Who can hope to fight through so many words, such a tangle of syntax, and  all the 'on the one hand / on the other hand' qualifiers? So it's time to try and get some suitable sense out of this baby. Just look at how much unnecessary verbage (marked below in red) is cluttering up this passage and obscuring its intended meaning:

 

"An honest man, armed with all the knowledge available to us now, could only state that, in some sense, the origin of life appears at the moment to be almost a miracle so many are the conditions which would have had to have been satisfied to get it going. But this should not be taken to imply that there are good reasons to believe that it could not have started on the earth by a perfectly reasonable sequence of fairly ordinary chemical reactions."

 

Snip, snip with the pruning-shears--

 

"An honest man could only state that the origin of life appears to be  a miracle so many are the conditions which would have had to have been satisfied to get it going."

 

--and ''hey presto''!, Creationism has a fresh endorsement from a Nobel Prize Winner!  Your quote is now ready to appear on dozens of faith-affirming websites around the globe! 

 

4. The ''Guilt is Good'' Principle

 

This principle, also known as the "Nobody gets out of here unbesmirched" Principle, is one of the most potent weapons in the Creation Scholar's armoury.  It states:

 

"We are all of us drenched in Original Sin and acknowledge our guilt.  If you don't acknowledge your guilt, I'll find some for you, even if only by association"

 

A Creation Scholar need only find a promising quote; say, Jeffrey Dahmer asserting that as people are animals who eat animals, it is acceptable that people eat people. From here, it is an easy step to knit-up a skein of associative guilt into a logical syllogistic chain, such as:    

 

MAJOR PREMISE:  Jeffery Dahmer, a psychopathic cannibal, ate people and animals.
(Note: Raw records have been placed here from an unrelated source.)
# patterned macular dystrophy 2

Organism: Rattus norvegicus
Source: Rat Genome Database disease ontology annotations
Evidence codes: ISO sequence orthology; ISS sequence or structural similarity

A patterned macular dystrophy characterized by bilateral accumulation of pigmented or yellowish material at the level of the retinal pigment epithelium in lesions that resemble the wings of a butterfly that has material basis in heterozygous mutation in the CTNNA1 gene on chromosome 5q31.

Genes annotated directly (1):
- Ctnna1 (catenin alpha 1): ISO from OMIM; ISO from ClinVar PMID:25741868; ISS from MouseDO

Identifier: DOID:0060864
Synonyms: butterfly-shaped pigmentary macular dystrophy 2; butterfly-shaped pigmentary maculary dystrophy 2; MDPT2
Parent terms: is a patterned macular dystrophy
Organism: Mus musculus
Source: miEAA, miRTarBase mature

microRNAs (5):
mmu-miR-124-3p, mmu-miR-149-5p, mmu-miR-340-5p, mmu-miR-34b-5p, mmu-miR-5101

microRNA set: Ctnnd1
Organism: Homo sapiens
Source: Enrichr library Rummagene transcription factors
Set type: gene sets mined from supplementary tables of open-access papers
Resource: https://rummagene.com/

Genes (30):
- ABCB1 (ATP binding cassette subfamily B member 1)
- CAPG (capping actin protein, gelsolin like)
- CAVIN1 (caveolae associated protein 1)
- CDH10 (cadherin 10)
- CKB (creatine kinase B)
- DGKG (diacylglycerol kinase gamma)
- EFEMP2 (EGF-like fibulin extracellular matrix protein 2)
- ETV1 (ETS variant transcription factor 1)
- FBXO2 (F-box protein 2)
- GMFG (glia maturation factor gamma)
- GRIA2 (glutamate ionotropic receptor AMPA type subunit 2)
- ISG15 (ISG15 ubiquitin like modifier)
- LIF (LIF interleukin 6 family cytokine)
- NMRK1 (nicotinamide riboside kinase 1)
- NR0B1 (nuclear receptor subfamily 0 group B member 1)
- OASL (2'-5'-oligoadenylate synthetase like)
- OS9 (OS9 endoplasmic reticulum lectin)
- PCP4 (Purkinje cell protein 4)
- PDE4B (phosphodiesterase 4B)
- PHLDA1 (pleckstrin homology like domain family A member 1)
- PLAU (plasminogen activator, urokinase)
- RGS5 (regulator of G protein signaling 5)
- RNASE6 (ribonuclease A family member 6)
- SLC4A4 (solute carrier family 4 member 4)
- ST18 (ST18 C2H2C-type zinc finger transcription factor)
- STMN2 (stathmin 2)
- TNC (tenascin C)
- TRAM2 (translocation associated membrane protein 2)
- TRIO (trio Rho guanine nucleotide exchange factor)
- UGT8 (UDP glycosyltransferase 8)

Set: PMC3729040-NIHMS474885-supplement-1.pdf-30-FOXG1 FOXG1
Study: PMC3729040
Organism: Homo sapiens
Source: miEAA, GO Annotations indirect mature

microRNAs (4):
hsa-miR-124-3p hsa-miR-148b-3p hsa-miR-26b-5p hsa-miR-9-5p

microRNA set: (R)-carnitine transmembrane transporter activity (GO:1901235)
Organism: Caenorhabditis elegans
Source: Gene Ontology annotations
Aspect: biological process
Evidence codes: IDA direct assay; IEA electronic annotation

Genes annotated directly (4):
- stam-1 (Signal transducing adapter molecule 1): involved in, IEA
- inx-19 (Innexin-19): involved in, IDA PMID:17512411
- tsr-1 (Xpo1 domain-containing protein): involved in, IEA
- npp-6 (NUP160 middle TPR domain-containing protein): involved in, IEA

GO term: intercellular transport
The movement of substances between cells.
Identifier: GO:0010496
Parent terms: is a transport
# negative regulation of transforming growth factor beta receptor signaling pathway

Organism: Sus scrofa
Source: Gene Ontology annotations
Aspect: biological process
Evidence codes: IBA biological aspect of ancestor; IEA electronic annotation

Any process that stops, prevents, or reduces the frequency, rate or extent of any TGF-beta receptor signaling pathway.

Genes annotated directly (1):
- LDLRAD4 (low density lipoprotein receptor class A domain containing 4): involved in, IEA; IBA

Genes annotated directly: involved in, IEA (34):
ADAM17 ADAMTSL2 ASPN BAMBI CD109 CIDEA CILP EMILIN1 FBN1 FBN2 HTRA3 IL17RD INTS9 LOC100520248 NKX2-1 OVOL2 PMEPA1 PRDM16 SKOR2 SMAD6 SMAD7 SMURF2 SNX6 SPRED1 SPRED2
SPRY1 SPRY2 STRAP STUB1 USP15 WFIKKN1 WFIKKN2 ZBTB7A ZNF451

Genes annotated directly: involved in, IBA; IEA (5):
- BCL9L (BCL9 like)
- FAM89B (family with sequence similarity 89 member B)
- VASN (vasorin)
- SKI (SKI proto-oncogene)
- SKIL (SKI like proto-oncogene)

Identifier: GO:0030512
Synonyms: down regulation of transforming growth factor beta receptor signaling pathway; down-regulation of transforming growth factor beta receptor signaling pathway; downregulation of transforming growth factor beta receptor signaling pathway; negative regulation of TGF-beta receptor signaling pathway; negative regulation of TGFbeta receptor signaling pathway; negative regulation of transforming growth factor beta receptor signalling pathway
Parent terms: is a regulation of transforming growth factor beta receptor signaling pathway; is a negative regulation of transmembrane receptor protein serine/threonine kinase signaling pathway
Regulates: negatively regulates transforming growth factor beta receptor signaling pathway
NBPF1 (Homo sapiens): relations recorded in curated interaction databases

NBPF1 interacts with HNRNPL (BioGRID) [PMID 28611215]; KDM1A (IntAct) [PMID 32296183]; NBPF3 (IntAct/BioGRID) [PMID 26186194, 28514442, 33961781]; NEK4 (IntAct/BioGRID) [PMID 25798074]; RPL27A (BioGRID) [PMID 33961781]; TOP3B (BioGRID) [PMID 35748872]; TRIM25 (BioGRID) [PMID 29117863]; TSGA10IP (BioGRID) [PMID 33961781]; UBC (BioGRID) [PMID 23314748].
Organism: Homo sapiens
Source: Probes & Drugs

Targets (12):
- CYP1A2 (cytochrome P450 family 1 subfamily A member 2): biochemical pActivity 5.1
- CYP2C19 (cytochrome P450 family 2 subfamily C member 19): biochemical pActivity 5.6
- CYP2C9 (cytochrome P450 family 2 subfamily C member 9): biochemical pActivity 4.85
- CYP2D6 (cytochrome P450 family 2 subfamily D member 6 (gene/pseudogene)): biochemical pActivity 6.35
- CYP3A4 (cytochrome P450 family 3 subfamily A member 4): biochemical pActivity 5.0
- FTL (ferritin light chain): biochemical pActivity 4.4
- HTT (huntingtin): biochemical pActivity 4.7
- KMT2A (lysine methyltransferase 2A): biochemical pActivity 4.9
- MAPT (microtubule associated protein tau): biochemical pActivity 4.62
- MEN1 (menin 1): biochemical pActivity 4.9
- RECQL (RecQ like helicase): biochemical pActivity 4.4
- RORC (RAR related orphan receptor C): biochemical pActivity 4.8

Compound: PD228450
CMP-N-acetylneuraminate transmembrane transporter activity
Homo sapiens, Gene Ontology annotations

Enables the transfer of a CMP-N-acetylneuraminate from one side of a membrane to the other.

Identifier: GO:0005456
Parent terms: is a pyrimidine nucleotide-sugar transmembrane transporter activity
Aspect: molecular function
Evidence codes: IBA biological aspect of ancestor; IEA electronic annotation; ISS sequence or structural similarity; TAS traceable author statement

Genes annotated directly (1):
- SLC35A1 (solute carrier family 35 member A1): enables, TAS PMID:9644260; TAS; ISS; IBA; 1 more
Organism: Drosophila melanogaster
Source: FlyEnrichr library Anatomy GeneRIF Predicted zscore
Set type: genes predicted for the term from their co-expression with genes already linked to it

Genes (11):
noc, shg, ed, en, drl, numb, Inx2, Inx3, ci, hh, salm

Gene list: muscle system
Organism: Mus musculus
Source: MSigDB 2026.2.Mm, GO cellular component

Members (47):
- Col17a1 (collagen, type XVII, alpha 1)
- Col16a1 (collagen, type XVI, alpha 1)
- Col27a1 (collagen, type XXVII, alpha 1)
- Col2a1 (collagen, type II, alpha 1)
- Lox (lysyl oxidase)
- Col25a1 (collagen, type XXV, alpha 1)
- Lum (lumican)
- Col6a4 (collagen, type VI, alpha 4)
- Col28a1 (collagen, type XXVIII, alpha 1)
- Col5a2 (collagen, type V, alpha 2)
- Col14a1 (collagen, type XIV, alpha 1)
- Col22a1 (collagen, type XXII, alpha 1)
- Col4a6 (collagen, type IV, alpha 6)
- Col9a1 (collagen, type IX, alpha 1)
- Col1a2 (collagen, type I, alpha 2)
- Col11a2 (collagen, type XI, alpha 2)
- Col6a2 (collagen, type VI, alpha 2)
- Col4a1 (collagen, type IV, alpha 1)
- Col6a5 (collagen, type VI, alpha 5)
- Col4a4 (collagen, type IV, alpha 4)
- Dcn (decorin)
- Col6a1 (collagen, type VI, alpha 1)
- Col26a1 (collagen, type XXVI, alpha 1)
- Col3a1 (collagen, type III, alpha 1)
- Col4a3 (collagen, type IV, alpha 3)
- Col10a1 (collagen, type X, alpha 1)
- Col13a1 (collagen, type XIII, alpha 1)
- Col5a1 (collagen, type V, alpha 1)
- Col19a1 (collagen, type XIX, alpha 1)
- Col4a5 (collagen, type IV, alpha 5)
- Col15a1 (collagen, type XV, alpha 1)
- Col8a2 (collagen, type VIII, alpha 2)
- Col9a3 (collagen, type IX, alpha 3)
- Col24a1 (collagen, type XXIV, alpha 1)
- Col20a1 (collagen, type XX, alpha 1)
- Col5a3 (collagen, type V, alpha 3)
- Col12a1 (collagen, type XII, alpha 1)
- Col18a1 (collagen, type XVIII, alpha 1)
- Col9a2 (collagen, type IX, alpha 2)
- Col8a1 (collagen, type VIII, alpha 1)
- Col4a2 (collagen, type IV, alpha 2)
- Col11a1 (collagen, type XI, alpha 1)
- Col6a6 (collagen, type VI, alpha 6)
- Col6a3 (collagen, type VI, alpha 3)
- Col1a1 (collagen, type I, alpha 1)
- Col23a1 (collagen, type XXIII, alpha 1)
- Col7a1 (collagen, type VII, alpha 1)

Gene set: GOCC_COLLAGEN_TRIMER
collagen trimer
Exact source: GO:0005581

MINOR PREMISE: Charles Darwin held that people are animals.

CONCLUSION: Darwin, and all who uphold his Satanic theory, are murderous psychopathic cannibals!

 

And are those the sort of folks you want teaching your kids biology in High School?  I don't think so.

 

5. The ''Expert, Schmexpert!'' Principle

 

This principle counters the unfair advantage in debate sought by over-educated moral relativists, and states:

 

I don't care that your expert is a Nobel Prize winning Biochemist who earned his Ph.D at MIT, whereas my expert got his Doctorate of Divinity through the mail from the South Kansas Normal Institute of His Second Coming in Glory

 

In other words, my expert is a man of God, and yours is an atheist. Next!

 

6. The ''Lectio longa, Google brevis'' Principle

 

This principle highlights the fact that reading scholarly materials is a time wasting pursuit compared to a quick search-engine gleaning of the internet for appropriately-mined quotes.

If you are unfamiliar with the "cut and paste" functions of your internet browser, then you don't really have what it takes to make a top-rank Creationist Scholar.